Die sportliche Relevanz hielt sich beim Duell Lenzburg gegen Rothrist in Grenzen, vielmehr versprach der Kampf um die Torjägerkrone Spannung, liefern sich doch Klingnaus Thaqaj und Rothrists Volkan Karaboga seit Wochen ein Duell auf höchstem Niveau. Wie Thaqaj traf auch Karaboga beim 5:3-Auswärtssieg seiner Mannschaft dreimal, sodass er 2 Runden mit 26 erzielten Treffern weiterhin 2 Tore vor seinem Konkurrenten liegt. Bei Lenzburg konnte sich Mehmet Chupi als Doppeltorschütze auszeichnen.

Einen eminent wichtigen Sieg im Kampf gegen den Abstieg konnte der FC Oftringen bejubeln. Die Mannschaft von Trainer Giuseppe Aversa siegte beim frischgebackenen Cupsieger Mutschellen dank eines imposanten Schlussspurts mit 2:1. Das Heimteam war nämlich kurz vor Ablauf einer Stunde durch Roger Pfyl in Führung gegangen, doch Dominik Sieber und Zelimir Skopljak per Penalty konnten in der Schlussphase innert 10 Minuten die Partie noch drehen. Damit liegt Oftringen zwei Runden vor Schluss 3 Zähler vor seinem Konkurrenten Frick und den Abstiegsplätzen.

Aufgrund dieses Sieges der Oftringer hat sich der FC Mellingen definitiv aus dem Klassenerhalt-Rennen verabschiedet: Die Reusstaler unterlagen in Gontenschwil gleich mit 2:7 und haben rechnerisch keine Chancen mehr auf den Ligaerhalt. FCG-Captain Dany Bolliger stellte mit seinen ersten beiden Saisontoren überhaupt die Weichen in der Anfangsphase bereits früh auf Sieg.

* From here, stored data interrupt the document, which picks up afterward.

Structure: excretory duct cell
Species: Caenorhabditis elegans
Database: WormBase anatomy annotations
Description: cell that forms the duct of the excretory system.
Identifier: WBbt:0004540
Parent terms: is a interfacial epithelial cell; part of excretory system
Child terms with annotated genes: excretory duct (328)

Genes expressed here (20):
- let-4 (Leucine-rich repeat-containing protein let-4): WBPaper00040698 | enriched, WBPaper00065841
- sta-2 (Signal transducer and activator of transcription b): WBPaper00038424
- str-143 (Serpentine receptor class r-10): WBPaper00053510
- nhr-25 (Nuclear hormone receptor family member nhr-25): WBPaper00004329 | enriched, WBPaper00065841
- K05B2.2 (RAB6-interacting golgin;Ras-associating domain-containing protein): WBPaper00044287
- lpr-1 (Lipocalin domain-containing protein;Lipocln_cytosolic_FA-bd_dom domain-containing protein): WBPaper00050556 | enriched, WBPaper00065841
- npr-1 (Neuropeptide receptor npr-1): WBPaper00005512
- egg-6 (Leucine-rich repeat-containing protein egg-6): WBPaper00040698
- nhr-85 (Nuclear hormone receptor family member nhr-85): WBPaper00006412
- ces-2 (Transcription factor ces-2): WBPaper00041324
- let-23 (Receptor tyrosine-protein kinase let-23;receptor protein-tyrosine kinase): WBPaper00060988
- daf-14 (Smad-related protein daf-14): WBPaper00003883
- B0303.11 (Solute carrier family 12 protein B0303.11): WBPaper00002318
- lin-48 (Transcription factor ovo-like homolog lin-48): WBPaper00004826; WBPaper00006393
- mua-3 (Transmembrane cell adhesion receptor mua-3): WBPaper00004799 | enriched, WBPaper00065841
- fmo-4 (Flavin-containing monooxygenase): WBPaper00049392
- paqr-3 (Progestin and AdipoQ Receptor family): WBPaper00039827 | enriched, WBPaper00065841
- atf-2 (Transcription factor atf-2): WBPaper00041324 | enriched, WBPaper00065841
- let-653 (Protein let-653): WBPaper00049934 | enriched, WBPaper00065841
- str-148 (Serpentine receptor class r-10;Seven TM Receptor): WBPaper00053510

Genes expressed here: enriched, WBPaper00065841 (193):
atf-8, oac-46, blmp-1, M03F4.6, acn-1, F58E6.13, cutl-24, cutl-17, T13C2.2, ltd-1, col-177, col-34, C49H3.16, igcm-1, F36H1.11, C06G1.1, sem-2, bus-24, F32D8.7, F33A8.7, lipl-6, F18E9.4, cpg-22, ceh-30, Y48G8AL.16,
F57G12.2, dex-1, dyf-4, ZK84.1, lips-3, daf-6, hhat-1, lips-9, cutl-29, col-14, nas-13, W06A11.1, Y53F4B.27, grl-18, lpr-5, grh-1, cuti-1, lgc-21, lpr-4, dpy-13, C06E7.4, agmo-1, T06D8.10, ptr-17, dpy-31,
fshr-1, col-174, C15F1.2, Y45F10D.14, ZK154.1, F46G11.2, abcx-1, col-109, pugs-4, jud-4, lpr-3, mab-7, M03E7.2, abu-12, ram-5, K12G11.6, cutl-4, acs-3, ceh-43, col-89, dbd-7, C35A11.2, Y46G5A.29, mltn-13, C11H1.5,
Y105E8A.13, phlp-2, che-14, T19A5.3, lin-26, C18D11.1, ptr-1, col-154, C07E3.10, C36B7.5, B0403.5, abch-1, col-33, col-186, F01D5.6, dbd-9, B0393.5, mlt-9, cutl-9, nsy-4, nas-7, C34C12.6, C26B9.3, spi-1, abu-13,
dhs-16, grd-12, F59F5.7, cutl-8, C05D9.4, Y54F10AM.6, elf-1, dbd-15, grd-16, dbd-14, C11H1.9, T17H7.7, col-61, col-111, K03H9.3, C01B10.11, dhs-5, dbd-8, spp-13, ptr-2, sqt-3, mam-8, hpo-36, cpg-23, C30G12.4,
Y38H6A.5, W02F12.8, W09G12.10, ptr-18, lpr-6, R08A2.5, col-68, mam-5, cdh-3, rig-4, ptr-10, lin-42, txdc-12.1, col-113, ptr-4, R102.11, F57F5.3, R03H10.2, suro-1, T16G1.2, wrt-6, ptr-16, ptr-15, bus-10, mboa-1,
cutl-28, C08G9.2, eat-20, F39D8.3, H10E21.4, lgc-27, C52G5.2, C16B8.2, lips-7, lon-8, cutl-20, col-69, Y18H1A.9, qua-1, cutl-21, K02G10.15, noah-2, F56B3.2, H03E18.1, col-105, bed-3, dbd-5, Y71G12B.25, F10D11.6, aagr-4,
F44E2.4, sru-27, col-173, Y32G9B.1, T19B10.2, R05G9R.1, R07E5.4, F33D4.6, Y48G8AL.12, col-97, F56D3.1, cpn-2, col-48, hil-7, R02E4.3, grl-12, pqn-35, mlt-8

Further genes annotated to more specific terms (258):
acs-20, adt-2, aff-1, aqp-2, arrd-23, B0228.1, bath-26, best-13, bigr-1, bli-5, bus-18, C01B10.9, C01C10.2, C01H6.8, C04A11.5, C04E12.5, C06C3.12, C06C3.9, C06E1.11, C06E1.7, C08F11.1, C10B5.3, C13A2.7, C15C6.1, C18C4.7,
C29E4.15, C34B2.11, C34B2.9, C56G2.4, ceh-37, cfh-1, cgt-1, chpf-2, cki-1, clc-5, clc-6, clc-7, clc-8, clec-1, cnc-9, col-118, col-141, col-149, col-153, col-42, col-75, col-98, cpt-6, ctdh-1, ctg-1,
cutl-18, cutl-3, cyp-23A1, cyp-33E2, D2023.3, D2092.8, dbd-6, degt-1, dep-1, dhs-2, dre-1, EGAP9.4, exc-1, exc-12, F01G10.9, F12E12.12, F20G2.3, F21G4.1, F25H8.21, F28H7.8, F29G9.7, F30A10.12, F32A5.4, F32B4.8, F36D3.5,
F38H4.3, F40H3.3, F44A2.3, F46C3.6, F46H5.3, F47H4.2, F49C12.6, F54D12.9, F55C9.14, F55F8.8, F56H11.2, F59B10.5, fasn-1, fbxb-101, fbxb-16, fbxb-56, fbxb-92, fbxb-93, fbxb-95, fbxb-96, fbxo-11.2, fcmt-1, fezf-1, fkb-7, gap-2,
gck-3, glct-6, gldi-7, glna-1, gmap-2, gpa-9, grd-2, grd-6, grl-19, grl-2, gtnt-48, hhat-2, hsp-43, idh-1, idpp-3, ifa-4, ilys-5, inx-12, inx-13, irld-13, irx-1, K01A6.6, K01A6.7, K02B12.6, K02G10.5,
K03A11.5, K07C11.7, K07D4.6, K08C9.6, K09B3.1, K09C8.8, lin-1, lin-12, lin-24, lips-10, lir-1, M110.8, M60.6, M88.3, mam-4, math-1, metl-13, mig-39, mltn-9, mnr-1, myrf-1, nas-3, nas-37, ncam-1, ncr-1,
ncx-1, ncx-2, nex-3, nhr-23, nhr-58, nlp-1, nspc-7, nssp-91, nta-1, oac-29, oac-40, oma-2, pdi-2, pho-13, pho-8, phy-4, pod-2, pph-1, prdx-2, ptc-3, ptrg-1, R04B3.1, R04B3.3, R05D3.9, R07A4.4,
R09A8.5, R10H1.1, rdy-2, rga-2, rhgf-2, rom-2, sago-1, scav-2, sid-2, skpo-3, slc-9B.1, smex-1, snt-1, spex-2, spia-1, spp-19, spp-24, spsb-1, srab-14, srb-15, srd-49, sri-17, sri-57, srsx-14, srt-18,
srv-1, sul-3, sydn-1, sym-1, sym-2, T01C8.2, T01D3.3, T04C12.11, T04G9.4, T06E4.5, T07F12.1, T08B1.4, T14B4.5, T19C3.2, T20B6.2, T23F6.5, T25B2.1, T25B9.12, T26H5.14, T28F4.3, tbb-2, ten-1, ttll-15, ttx-1, twf-2,
tyra-2, unc-130, unc-23, unc-6, vab-10, W03F9.11, W04H10.6, wrt-10, Y105E8B.9, Y113G7B.27, Y22D7AL.15, Y22D7AL.6, Y23H5B.3, Y38A10A.2, Y41G9A.10, Y41G9A.5, Y42G9A.2, Y42H9AR.2, Y47D9A.1, Y50E8A.1, Y55B1BL.1, Y57G11C.28, Y57G11C.31, Y58A7A.2, Y65A5A.1,
Y67D8C.9, Y75B8A.23, zfh-2, zipt-13, zipt-2.2, ZK563.2, ZK829.9, ztf-30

Spannend an der Spitze ist es 3 Runden vor Schluss auch in der 3. Liga. In der Gruppe 1 hat der FC Schönenwerd-Niedergösgen mit 5 Punkten Vorsprung die besten Karten für den direkten Aufstieg. Dahinter streiten sich Küttigen, Rupperswil und Menzo Reinach um die Plätze in den Aufstiegsspielen. Entfelden hat nur noch theoretische Chancen. In der Gruppe 2 sind die ersten 3 Teams bereits bekannt, an der Spitze liegt Brugg punktgleich mit dem FC Fislisbach, weist jedoch die geringere Anzahl Strafpunkte auf. Dahinter folgt der FC Sarmenstorf auf Rang 3 mit 4 Zählern Rückstand auf das Spitzen-Duo.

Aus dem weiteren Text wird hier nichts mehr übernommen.